We have done an example using the checkings column. Compute the same using the savings column.
#Using the 'mean' function on checking to calculate the checking average and naming the average 'meanChecking'
meanChecking = mean(checking)
#Calling the average
meanChecking
## [1] 1048.014
#Find the average of the savings column and name the average of the savings meanSavings
meanSavings = mean(savings)
#Call meanSavings
meanSavings
## [1] 1812.562
Next, compute the standard deviation or spread of both the checkings and savings columns.
#Computing the standard deviation of standard deviation
spreadChecking = sd(checking)
#Find the standard deviation of savings
spreadSavings = sd(savings)
Now, to compute the SNR, the signal to noise ratio, a formula is created because there is no built in function.
SNR is the mean, or average, divided by the spread.
#Compute the snr of Checking and name it snr_Checking
snr_Checking = meanChecking/spreadChecking
#Call snr_Checking
snr_Checking
## [1] 0.3330006
#Find the snr of the savings and name it snr_Saving
snr_Savings = meanSavings/spreadSavings
#Call snr_Saving
snr_Savings
## [1] 0.5038695
Of the Checking and Savings, which has a higher SNR? Why do you think that is? Savings has a higher SNR, meaning that there is less noise in this data set compared to the Checking column. In other words, Savings contain more useful information than Checking. This might be because the Checking column contains a lot more zeros than the Savings columns. The greater number of zeros can be explained by the fact that a Checking account is constantly changing and therefore, it is harder to keep track of. Additionally, based on the data, more people seem to have money in their Savings account rather than the Checking account.
Login to Watson Analytics and upload the file creditrisk.csv to your account. Use Explore to find patterns in the data. Consider for example trend of ‘Months Employed over Age by Gender’. Save your work and upload any screenshot(s) here. Refer to Task 1 on how to upload a photo. For every uploaded screenshot share your observations on general data trends and data behavior.
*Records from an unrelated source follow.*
Lipid metabolism > lipid degradation > triacylglycerol lipase activities > diacyl-/triacylglycerol lipase activities > lipase (OBL)
Solanum lycopersicum, MapMan bin assignment (PLAZA 5.0)

Identifier: 5.7.1.2.3
Parent terms: is a Lipid metabolism > lipid degradation > triacylglycerol lipase activities > diacyl-/triacylglycerol lipase activities

Genes assigned to this bin (7):
LOC101251362, LOC101263295, LOC101267367, LOC101267789, Solyc02g090920.2, Solyc02g090940.3, Solyc04g078800.3
- DCMP + H2O => Deoxycytidine + Phosphate in the periplasm. 5'-nucleotidase (dCMP) (EC 3.1.3.89), encoded by WP_019179308.1.
- CMP + H2O => Cytidine + Phosphate in the cytosol. 5'-nucleotidase (CMP) (EC 3.1.3.91), encoded by WP_019180605.1.
- Cytidine + H+ + H2O => Ammonium + Uridine in the cytosol. Cytidine deaminase (EC 3.5.4.5), encoded by WP_026059512.1.
- CMP + H2O => Cytidine + Phosphate in the periplasm. 5'-nucleotidase (CMP) (EC 3.1.3.91), encoded by WP_019179308.1.
- DTMP + H2O => Phosphate + Thymidine in the periplasm. 5'-nucleotidase (dTMP) (EC 3.1.3.89), encoded by WP_019179308.1.
- DAMP + H2O => Deoxyadenosine + Phosphate in the periplasm. 5'-nucleotidase (dAMP) (EC 3.1.3.89), encoded by WP_019179308.1.
- AMP + H2O => Adenosine + Phosphate in the cytosol. 5'-nucleotidase (AMP) (EC 3.1.3.5), encoded by WP_019180605.1.
- Adenosine + H+ + H2O => Inosine + Ammonium in the cytosol. Adenosine deaminase (EC 3.5.4.4), encoded by WP_019179444.1.
- Adenosine + ATP => ADP + AMP + H+ in the cytosol. Adenosine kinase (EC 2.7.1.74), no gene assigned.
- AMP + H2O => Adenosine + Phosphate in the periplasm. 5'-nucleotidase (AMP) (EC 3.1.3.5), encoded by WP_019179308.1.
- DGMP + H2O => Deoxyguanosine + Phosphate in the periplasm. 5'-nucleotidase (dGMP) (EC 3.1.3.89), encoded by WP_019179308.1.
- GMP + H2O => Guanosine + Phosphate in the periplasm. 5'-nucleotidase (GMP) (EC 3.1.3.5), encoded by WP_019179308.1.
- GTP + H2O => GDP + H+ + Phosphate in the cytosol. Nucleoside-triphosphatase (GTP) (EC 3.6.5.6), encoded by WP_019182236.1.
- GTP + H2O => GMP + H+ + Diphosphate in the cytosol. Nucleoside triphosphate pyrophosphorylase (gtp) (EC 3.6.1.8), encoded by WP_019181839.1.
- ATP + H2O => AMP + H+ + Diphosphate in the cytosol. Nucleoside triphosphate pyrophosphorylase (atp) (EC 3.6.1.8), encoded by WP_019181839.1.
- GTP + H2O => Guanosine + Inorganic triphosphate in the cytosol. Nucleoside triphosphate tripolyhydrolase, encoded by WP_051008027.1.
- ADP + Reduced thioredoxin => DADP + H2O + Oxidized thioredoxin in the cytosol. Ribonucleoside-diphosphate reductase (ADP) (EC 1.17.4.1), encoded by WP_019179120.1 or WP_019181667.1.
- ATP + DAMP <=> ADP + DADP in the cytosol. Deoxyadenylate kinase (EC 2.7.4.3), encoded by WP_019181663.1.
- ATP + DADP <=> ADP + DATP in the cytosol. Nucleoside-diphosphate kinase (ATP:dADP) (EC 2.7.4.6), encoded by WP_019179060.1.
- DATP + H+ + H2O => DITP + Ammonium in the cytosol. DATP amine hydrolysis (spontaneous), encoded by spontaneous.
- DITP + H2O => DIMP + H+ + Diphosphate in the cytosol. Nucleoside triphosphate pyrophosphorylase (ditp) (EC 3.6.1.66), encoded by WP_019179838.1 or WP_019181839.1.
- DIMP + H2O => Deoxyinosine + Phosphate in the cytosol. 5'-nucleotidase (dIMP), encoded by WP_019180605.1.
- DATP + H2O => DAMP + H+ + Diphosphate in the cytosol. Nucleoside triphosphate pyrophosphorylase (datp) (EC 3.6.1.19), encoded by WP_019181839.1.
- DAMP + H2O => Deoxyadenosine + Phosphate in the cytosol. 5'-nucleotidase (dAMP) (EC 3.1.3.89), encoded by WP_019180605.1.
- GDP + Reduced thioredoxin => DGDP + H2O + Oxidized thioredoxin in the cytosol. Ribonucleoside-diphosphate reductase (GDP) (EC 1.17.4.1), encoded by WP_019179120.1 or WP_019181667.1 or (WP_019181045.1 and WP_040569298.1).
- ATP + DGMP <=> ADP + DGDP in the cytosol. Deoxyguanylate kinase (dGMP:ATP) (EC 2.7.4.8), encoded by WP_051008113.1.
- ATP + DGDP <=> ADP + DGTP in the cytosol. Nucleoside-diphosphate kinase (ATP:dGDP) (EC 2.7.4.6), encoded by WP_019179060.1.
- DGTP + H2O => DGMP + H+ + Diphosphate in the cytosol. Nucleoside triphosphate pyrophosphorylase (dgtp) (EC 3.6.1.19), encoded by WP_019181839.1.
- DGMP + H2O => Deoxyguanosine + Phosphate in the cytosol. 5'-nucleotidase (dGMP) (EC 3.1.3.89), encoded by WP_019180605.1.
- DGTP + H2O => Deoxyguanosine + Inorganic triphosphate in the cytosol. Nucleoside triphosphate tripolyhydrolase (EC 3.1.5.1), encoded by WP_051008027.1.
- Reduced thioredoxin + UDP => DUDP + H2O + Oxidized thioredoxin in the cytosol. Ribonucleoside-diphosphate reductase (UDP) (EC 1.17.4.1), encoded by WP_019179120.1 or WP_019181667.1.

Any screenshot without observations will be dismissed.
PROVIDE INSIGHT AS CAPTION
The word cloud shows that the most repeated option for “Loan Purpose” is “Small Appliance” since it appears in a bigger size. In other words, one can deduct that this means the most common purpose for a person to ask for a loan was to purchase small appliances. Based on the size of the words again, one can then observe that buying a new car was the second most common loan purpose, followed by furniture, business, used car, education, repairs, etc.
Based on the chart for “Months Employed over Age by Gender,” the two trends show that men tend to be employed for a longer period of time than women. Men reach their peak amount of months during mid 20s and mid 30s until early 40s.The maximum sum of months employed for a men at the age of 35 is actually about 700 months. This is relatively high, especially compared to the maximum sum of months employed for a woman, which is around 250 months at the age of 32. This comparision further reinforces the idea that in general, men tend to work for longer periods. In addition, the chart shows that towards the beginning and the end of their lives, both men and women are either employed for shorter lengths or not employed at all. Another observation is that men tend to still be working at the age of 73, while women usually stop around the age of 65 (0 months employed).